Robust cigarette and medicines sales helped the Large Taxpayers Unit (LTU–VAT) post a strong revenue growth in the first half of the current fiscal year.
The growth also offset weak performances in the mobile telecommunications and cement sectors, according to the National Board of Revenue (NBR).
As per data released by the LTU-VAT Commissionerate, cumulative revenue collection stood at Tk37,132 crore during the July–December period of FY26, up 28.28 per cent year-on-year.
NBR officials said the growth was largely driven by higher collections from the tobacco industry and pharmaceutical sector, while several traditionally strong sectors either stagnated or recorded declines, highlighting uneven economic activity across industries.
But despite the ongoing economic slowdown, the pharmaceutical sector – represented by 18 companies under the LTU-VAT Commissionerate – posted strong performance.
Revenue earnings from the companies grew by 22.7 per cent to about Tk2,618 crore during the first six months of the current fiscal year, the data shows.
Earnings from the sector were Tk2,132 crore in the same period last year.
The sector also exceeded its goal by 6.6 percent, reflecting steady demand for pharmaceuticals, with the six-month target set at Tk 2,454 crore.

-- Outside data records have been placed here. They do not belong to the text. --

A KEGG organism pathway
Organism: Ictalurus furcatus (blue catfish) (Eukaryotes > Animals > Fishes > Siluriformes)

[Reaction sequence 1]
1) [Protein]-L-serine => (Xyl)1 (Ser)1. UDP-D-xylose + [Protein]-L-serine <=> UDP + G00154 (R05925, EC 2.4.2.26). Catalysed by protein xylosyltransferase: xylt2 (128598951), xylt1 (128624582).
2) (Xyl)1 (Ser)1 => (Gal)1 (Xyl)1 (Ser)1. UDP-D-galactose + G00154 <=> UDP + G00155 (R05926, EC 2.4.1.133). Catalysed by xylosylprotein 4-beta-galactosyltransferase: b4galt7 (128611455).
3) (Gal)1 (Xyl)1 (Ser)1 => (Gal)2 (Xyl)1 (Ser)1. UDP-D-galactose + G00155 <=> UDP + G00156 (R05927, EC 2.4.1.134). Catalysed by galactosylxylosylprotein 3-beta-galactosyltransferase: b3galt6 (128625233).
4) (Gal)2 (Xyl)1 (Ser)1 => (Gal)2 (GlcA)1 (Xyl)1 (Ser)1. UDP-D-glucuronate + G00156 <=> UDP + G00157 (R05928, EC 2.4.1.135). Catalysed by galactosylgalactosylxylosylprotein 3-beta-glucuronosyltransferase 3: b3gat3 (128610069).

[Reaction sequence 2]
1) (Gal)2 (GlcA)1 (Xyl)1 (Ser)1 => (Gal)2 (GalNAc)1 (GlcA)1 (Xyl)1 (Ser)1. UDP-N-acetyl-D-galactosamine + G00157 <=> UDP + G00158 (R05929, EC 2.4.1.174). Catalysed by chondroitin sulfate N-acetylgalactosaminyltransferase 1/2: csgalnact2 (128605779), csgalnact1b (128607246), csgalnact1a (128619999).
2) (Gal)2 (GalNAc)1 (GlcA)1 (Xyl)1 (Ser)1 => (Gal)2 (GalNAc)1 (GlcA)2 (Xyl)1 (Ser)1. UDP-D-glucuronate + G00158 <=> UDP + G00159 (R05931, EC 2.4.1.226). Catalysed by chondroitin polymerizing factor: chpfb (128615457); chondroitin polymerizing factor 2: chpf2 (128609621); chondroitin sulfate synthase: chsy1 (128614233), chsy3 (128620193).
3) (Gal)2 (GalNAc)1 (GlcA)2 (Xyl)1 (Ser)1 => (Gal)2 (GalNAc)2 (GlcA)2 (Xyl)1 (Ser)1. UDP-N-acetyl-D-galactosamine + G00159 <=> UDP + G00160 (R05932, EC 2.4.1.175). Catalysed by chondroitin polymerizing factor: chpfb; chondroitin sulfate synthase: chsy1, chsy3.

[Further reactions]
Chondroitin <=> Dermatan (R04104, EC 5.1.3.19). Catalysed by chondroitin-glucuronate 5-epimerase: dse (128617850), dsela (128624178).

[Other genes on the map]
128614992: carbohydrate sulfotransferase 11-like isoform X1 [K01017; EC 2.8.2.5]
chst13 (128619123): carbohydrate sulfotransferase 11 [K01017; EC 2.8.2.5]
chst11 (128623731): carbohydrate sulfotransferase 11 isoform X1 [K01017; EC 2.8.2.5]
chst3a (128605020): carbohydrate sulfotransferase 3a [K01020; EC 2.8.2.17]
chst3b (128617165): carbohydrate sulfotransferase 3b [K01020; EC 2.8.2.17]
usta (128620962): dermatan/chondrotin sulfate uronyl 2-O-sulfotransferase UST [K03193; EC 2.8.2.-]
chst12a (128600125): carbohydrate sulfotransferase 12 [K04742; EC 2.8.2.5]
128617073: carbohydrate sulfotransferase 12-like [K04742; EC 2.8.2.5]
128620462: carbohydrate sulfotransferase 12-like [K04742; EC 2.8.2.5]
chst7 (128614462): carbohydrate sulfotransferase 7 [K04743; EC 2.8.2.17]
chst14 (128601403): carbohydrate sulfotransferase 14 [K08105; EC 2.8.2.35]
chst15a (128616587): carbohydrate sulfotransferase 15 [K08106; EC 2.8.2.33]

Name of this pathway: Glycosaminoglycan biosynthesis - chondroitin sulfate / dermatan sulfate - Ictalurus furcatus (blue catfish)
KEGG pathway ifu00532
Class: Metabolism > Glycan biosynthesis and metabolism

[Modules complete in this genome]
Glycosaminoglycan biosynthesis, linkage tetrasaccharide (M00057)
Glycosaminoglycan biosynthesis, chondroitin sulfate backbone (M00058)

NBR officials said the sales of locally produced medicine have surged following restrictions on Indian visas, which have limited travel for medical treatment in India.
Previously, many patients would visit India for healthcare and bring back at least six months’ worth of medicine, they added.
Since the implementation of the new visa restrictions, fewer people can travel and Indian medicines are no longer entering the country in the same volume, the officials said.
This shift has boosted reliance on domestic pharmaceutical products, resulting in a notable increase in revenue collection from the local medicine sector, NBR member (VAT implementation) Md Azizur Rahman told TIMES of Bangladesh.
According to IQVIA, which tracks prescription data from pharmacies covering 93 percent of outpatient activity, sales of prescribed medicines rose 9 per cent to Tk37,500 crore in the first nine months of 2025.
The cigarette sector, dominated by three major companies, contributed about Tk21,232 crore during the six-month period, nearly 57 per cent of the LTU’s total collection.
The figure represents a striking 46.99 per cent year-on-on-year growth. The sector also exceeded its half-yearly target of Tk20,054 crore by 5.87 percent.
An LTU official said the surge came from higher retail prices following tax adjustments, stronger compliance and steady demand.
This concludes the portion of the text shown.